In a recent interview with the state news agency ZANIS, ZCF director general Chirwa rejected the complaints from the farmers. Saying he was aware of the criticism that the plants are ‘white elephants’, he called such views ‘ignorant’.

‘(The critics) should visit the rural areas where these plants are dotted to appreciate how much people are using them’, he said, whilst, a little later, criticising the farmers for not understanding their business.

‘The original idea was for the milling plants to provide maize meal to boarding schools, health facilities and other surrounding communities. People (the farmers) have not grasped this model’, he said, deftly avoiding to comment on the well-known obstacles Zambian farmers face with regard to transport and access to local markets.
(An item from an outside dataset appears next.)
Paper: PMC4537295
Gene lists read by software from the paper's tables and supplementary files (Rummagene). Names were converted to human gene symbols, whatever the organism studied; row order is not kept.

Column: pgen.1005447.s009.xlsx-Tabelle2-Unnamed_8
Caption: hypoxia and normoxia [40] (S2 Fig). Binding sites for both proteins are specified in **S1 Table**  Binding of Efg1 to chromosomal sequences of C. albicans under hypoxia.Strain CAF2-1 producing wild-type Efg1 was grown in YPD medium at 30°C under hypoxic conditions (0.2% O2), chromosomal cross-linking of proteins was done. Fragmented chromatin was immunoprecipitated using anti-Efg1 antibody and used as probe for tiling microarrays covering the C. albicans genome. Regions showing significantly increased binding of Efg1 compared to control strain HLC52 (efg1/efg1) are listed along with their nearest neigbouring ORFs designated left or right ORF if situated at descending and, respectively, ascending chromosomal coordinates. ORF orientations are indicated by the arrows. Other proteins binding to the same chromosomal region are also indicated. Binding regions within coding regions are marked in purple lettering and green shading indicates multiple binding regions. *, significant binding regions that do not overlap in both replicates.(XLSX)  Click here for additional data file
Genes (12): CD1A, FANCD2, RPL14, SMARCA4, RPL29, NRG1, SOD1, CETN3, DLST, CETN2, CETN1, RTF1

But in Kasama the residents’ scoff at the notion that the milling plants will ever signal a change in their fortunes. The best some people here hope for is to be next in line for the spoils of a rotten system, which may just befall you if you openly profess your support for the ruling party ahead of the August 2021 presidential, parliamentary, and local government elections.

Notes

  1. The Zambian treasury has disputed the World Bank calculations, maintaining that the quoted figure of US$30 billion includes other non-government and private sector loans, including those contracted by utility firms such as the Zambia Electricity Supply Corporation ZESCO.
  2. See: The Financial Intelligence Centre Money Laundering and Terrorist Financing Trends Report, 2018.
  3. This percentage is used by investors, lenders and other players to measure a country’s ability to make future payments on its debt; the higher it is, the more expensive it becomes to borrow more.
  4. For decades now, the countries have had very close ties. Already in 1997, China opened its first financial institution in Africa, a subsidiary of the Bank of China, in Zambia, offering personal and corporate banking finance and loans. More recently, government departments such as citizenship and immigration have appointed the Chinese bank as the chosen recipient of government payments for residence permits.